--- TRY IT ---
Scan the data beneath this task and copy each line that includes "degradation".
━━━ INPUT DATA
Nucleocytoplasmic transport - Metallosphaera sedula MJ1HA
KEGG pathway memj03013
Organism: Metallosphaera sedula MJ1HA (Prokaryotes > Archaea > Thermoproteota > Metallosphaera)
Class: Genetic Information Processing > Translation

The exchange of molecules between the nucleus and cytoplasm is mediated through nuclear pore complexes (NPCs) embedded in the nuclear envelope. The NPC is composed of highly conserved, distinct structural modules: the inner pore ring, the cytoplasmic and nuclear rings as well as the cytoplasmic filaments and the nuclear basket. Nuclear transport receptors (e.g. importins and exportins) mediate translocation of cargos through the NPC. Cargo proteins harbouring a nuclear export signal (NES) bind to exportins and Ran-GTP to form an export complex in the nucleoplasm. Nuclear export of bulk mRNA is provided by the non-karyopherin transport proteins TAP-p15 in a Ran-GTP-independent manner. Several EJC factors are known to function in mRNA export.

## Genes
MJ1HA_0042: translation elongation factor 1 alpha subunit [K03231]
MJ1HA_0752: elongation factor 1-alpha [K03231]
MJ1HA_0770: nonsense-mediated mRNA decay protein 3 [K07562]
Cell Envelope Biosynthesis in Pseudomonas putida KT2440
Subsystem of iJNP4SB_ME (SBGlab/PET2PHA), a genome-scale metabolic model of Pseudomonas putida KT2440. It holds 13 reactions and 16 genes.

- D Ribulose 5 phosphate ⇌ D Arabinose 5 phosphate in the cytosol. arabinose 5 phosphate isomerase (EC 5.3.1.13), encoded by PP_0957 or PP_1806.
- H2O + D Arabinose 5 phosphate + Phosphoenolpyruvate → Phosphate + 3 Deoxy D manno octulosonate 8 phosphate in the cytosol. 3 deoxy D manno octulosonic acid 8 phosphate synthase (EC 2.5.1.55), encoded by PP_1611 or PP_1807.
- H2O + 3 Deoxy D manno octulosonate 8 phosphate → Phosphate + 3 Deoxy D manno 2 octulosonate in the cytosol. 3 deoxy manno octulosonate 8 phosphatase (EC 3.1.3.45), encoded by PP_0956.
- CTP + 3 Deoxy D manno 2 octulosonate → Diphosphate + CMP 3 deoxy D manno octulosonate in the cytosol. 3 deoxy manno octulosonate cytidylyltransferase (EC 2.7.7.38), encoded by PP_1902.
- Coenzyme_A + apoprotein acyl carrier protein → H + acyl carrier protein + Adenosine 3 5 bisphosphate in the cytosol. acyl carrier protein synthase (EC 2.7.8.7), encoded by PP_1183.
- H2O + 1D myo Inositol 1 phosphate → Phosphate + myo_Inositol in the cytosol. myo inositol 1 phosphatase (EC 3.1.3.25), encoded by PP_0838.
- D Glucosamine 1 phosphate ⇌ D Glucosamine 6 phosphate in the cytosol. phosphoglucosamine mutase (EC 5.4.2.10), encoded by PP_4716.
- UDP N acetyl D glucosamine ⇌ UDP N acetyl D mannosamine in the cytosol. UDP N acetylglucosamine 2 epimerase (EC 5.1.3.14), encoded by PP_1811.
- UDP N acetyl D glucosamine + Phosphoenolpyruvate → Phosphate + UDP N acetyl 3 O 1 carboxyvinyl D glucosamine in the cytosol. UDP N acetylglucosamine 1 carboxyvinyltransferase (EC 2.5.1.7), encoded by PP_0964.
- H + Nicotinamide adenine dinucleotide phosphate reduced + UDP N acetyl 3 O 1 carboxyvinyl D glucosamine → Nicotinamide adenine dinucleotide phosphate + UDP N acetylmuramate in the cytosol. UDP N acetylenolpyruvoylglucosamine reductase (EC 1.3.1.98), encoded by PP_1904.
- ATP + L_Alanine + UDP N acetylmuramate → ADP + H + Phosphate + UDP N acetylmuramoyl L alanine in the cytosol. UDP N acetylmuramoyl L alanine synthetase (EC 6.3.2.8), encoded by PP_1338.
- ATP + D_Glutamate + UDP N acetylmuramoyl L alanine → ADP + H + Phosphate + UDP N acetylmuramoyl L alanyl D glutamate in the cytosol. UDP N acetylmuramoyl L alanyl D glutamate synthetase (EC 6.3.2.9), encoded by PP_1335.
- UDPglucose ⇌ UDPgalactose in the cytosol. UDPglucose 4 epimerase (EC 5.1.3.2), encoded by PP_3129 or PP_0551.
━━━━━━
━━━ INPUT DATA
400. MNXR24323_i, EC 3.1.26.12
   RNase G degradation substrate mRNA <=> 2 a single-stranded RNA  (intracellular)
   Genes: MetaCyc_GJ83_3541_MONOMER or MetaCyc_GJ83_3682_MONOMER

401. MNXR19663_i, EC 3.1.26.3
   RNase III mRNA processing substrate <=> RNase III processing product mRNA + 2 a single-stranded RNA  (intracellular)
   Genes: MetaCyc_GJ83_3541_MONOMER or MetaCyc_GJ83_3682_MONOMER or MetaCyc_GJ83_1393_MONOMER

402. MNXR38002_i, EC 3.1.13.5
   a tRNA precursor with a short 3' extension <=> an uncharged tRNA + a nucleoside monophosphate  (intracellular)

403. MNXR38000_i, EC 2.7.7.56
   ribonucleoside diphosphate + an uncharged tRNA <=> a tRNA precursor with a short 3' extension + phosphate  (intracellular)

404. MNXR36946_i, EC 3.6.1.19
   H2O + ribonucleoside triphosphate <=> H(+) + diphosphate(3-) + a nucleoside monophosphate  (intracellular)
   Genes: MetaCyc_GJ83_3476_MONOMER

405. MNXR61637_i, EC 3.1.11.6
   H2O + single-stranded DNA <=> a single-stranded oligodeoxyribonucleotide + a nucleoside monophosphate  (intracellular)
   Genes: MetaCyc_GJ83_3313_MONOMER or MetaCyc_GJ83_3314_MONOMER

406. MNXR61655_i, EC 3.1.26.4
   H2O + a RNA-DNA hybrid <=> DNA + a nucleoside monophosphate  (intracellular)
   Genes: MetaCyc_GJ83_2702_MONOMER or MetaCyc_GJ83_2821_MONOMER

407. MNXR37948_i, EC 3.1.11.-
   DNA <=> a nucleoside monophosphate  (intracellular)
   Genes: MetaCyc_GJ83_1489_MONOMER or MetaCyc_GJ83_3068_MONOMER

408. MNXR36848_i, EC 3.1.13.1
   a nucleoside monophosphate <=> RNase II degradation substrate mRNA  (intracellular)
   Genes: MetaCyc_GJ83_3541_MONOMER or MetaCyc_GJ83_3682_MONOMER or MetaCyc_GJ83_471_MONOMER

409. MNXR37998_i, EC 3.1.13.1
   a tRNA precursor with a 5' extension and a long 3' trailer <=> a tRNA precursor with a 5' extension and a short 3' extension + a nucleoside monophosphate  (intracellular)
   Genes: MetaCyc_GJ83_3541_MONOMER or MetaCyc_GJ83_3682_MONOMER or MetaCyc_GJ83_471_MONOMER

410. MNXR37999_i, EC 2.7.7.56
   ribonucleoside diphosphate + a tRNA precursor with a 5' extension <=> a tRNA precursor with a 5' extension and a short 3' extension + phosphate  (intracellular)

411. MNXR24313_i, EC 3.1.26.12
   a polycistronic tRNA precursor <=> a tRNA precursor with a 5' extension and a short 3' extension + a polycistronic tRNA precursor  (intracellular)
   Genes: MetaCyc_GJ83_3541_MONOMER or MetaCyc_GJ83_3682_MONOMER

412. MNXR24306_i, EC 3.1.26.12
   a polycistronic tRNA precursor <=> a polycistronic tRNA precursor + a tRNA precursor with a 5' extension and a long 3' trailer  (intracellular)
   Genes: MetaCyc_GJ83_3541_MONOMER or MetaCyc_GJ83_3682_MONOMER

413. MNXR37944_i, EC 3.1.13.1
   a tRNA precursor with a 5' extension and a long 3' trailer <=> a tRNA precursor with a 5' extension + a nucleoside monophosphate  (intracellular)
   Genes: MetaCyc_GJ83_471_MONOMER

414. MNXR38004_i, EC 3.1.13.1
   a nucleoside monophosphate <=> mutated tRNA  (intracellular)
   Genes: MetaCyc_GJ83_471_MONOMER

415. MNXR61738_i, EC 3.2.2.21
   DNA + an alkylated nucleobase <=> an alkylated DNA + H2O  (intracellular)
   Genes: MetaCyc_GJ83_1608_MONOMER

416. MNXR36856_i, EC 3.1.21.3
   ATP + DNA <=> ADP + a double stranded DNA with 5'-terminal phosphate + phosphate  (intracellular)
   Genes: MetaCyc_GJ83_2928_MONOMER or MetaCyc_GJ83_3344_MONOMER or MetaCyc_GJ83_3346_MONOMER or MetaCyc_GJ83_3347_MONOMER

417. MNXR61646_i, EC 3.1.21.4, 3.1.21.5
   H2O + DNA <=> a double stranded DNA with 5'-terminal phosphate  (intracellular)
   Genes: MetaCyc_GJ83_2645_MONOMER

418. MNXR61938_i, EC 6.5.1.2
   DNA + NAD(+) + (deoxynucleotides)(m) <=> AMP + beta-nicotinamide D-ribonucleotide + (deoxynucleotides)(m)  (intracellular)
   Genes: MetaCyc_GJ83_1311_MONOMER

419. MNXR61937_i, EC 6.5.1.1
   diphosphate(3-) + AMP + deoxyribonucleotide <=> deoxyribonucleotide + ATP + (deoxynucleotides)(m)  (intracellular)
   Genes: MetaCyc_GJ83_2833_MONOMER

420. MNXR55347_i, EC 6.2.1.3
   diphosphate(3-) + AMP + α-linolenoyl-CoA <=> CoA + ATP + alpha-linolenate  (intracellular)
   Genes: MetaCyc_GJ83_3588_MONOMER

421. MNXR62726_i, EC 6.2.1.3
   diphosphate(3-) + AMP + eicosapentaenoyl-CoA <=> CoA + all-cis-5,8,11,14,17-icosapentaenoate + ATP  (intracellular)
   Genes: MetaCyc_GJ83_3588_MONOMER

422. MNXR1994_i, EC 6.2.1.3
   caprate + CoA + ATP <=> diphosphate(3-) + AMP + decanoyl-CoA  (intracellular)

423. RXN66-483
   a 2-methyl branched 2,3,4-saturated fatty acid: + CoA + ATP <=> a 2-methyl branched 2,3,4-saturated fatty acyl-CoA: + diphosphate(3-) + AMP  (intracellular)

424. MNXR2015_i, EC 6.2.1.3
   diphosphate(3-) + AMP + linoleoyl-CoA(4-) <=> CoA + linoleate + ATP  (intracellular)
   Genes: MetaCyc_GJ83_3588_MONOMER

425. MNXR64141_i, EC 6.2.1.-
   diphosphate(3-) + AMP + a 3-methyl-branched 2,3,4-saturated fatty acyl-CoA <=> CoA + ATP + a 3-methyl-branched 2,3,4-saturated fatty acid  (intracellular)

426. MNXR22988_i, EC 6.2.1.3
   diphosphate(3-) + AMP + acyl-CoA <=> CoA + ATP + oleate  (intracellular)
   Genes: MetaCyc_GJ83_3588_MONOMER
━━━━━━
--- YOUR RESPONSE ---
   RNase G degradation substrate mRNA <=> 2 a single-stranded RNA  (intracellular)
   a nucleoside monophosphate <=> RNase II degradation substrate mRNA  (intracellular)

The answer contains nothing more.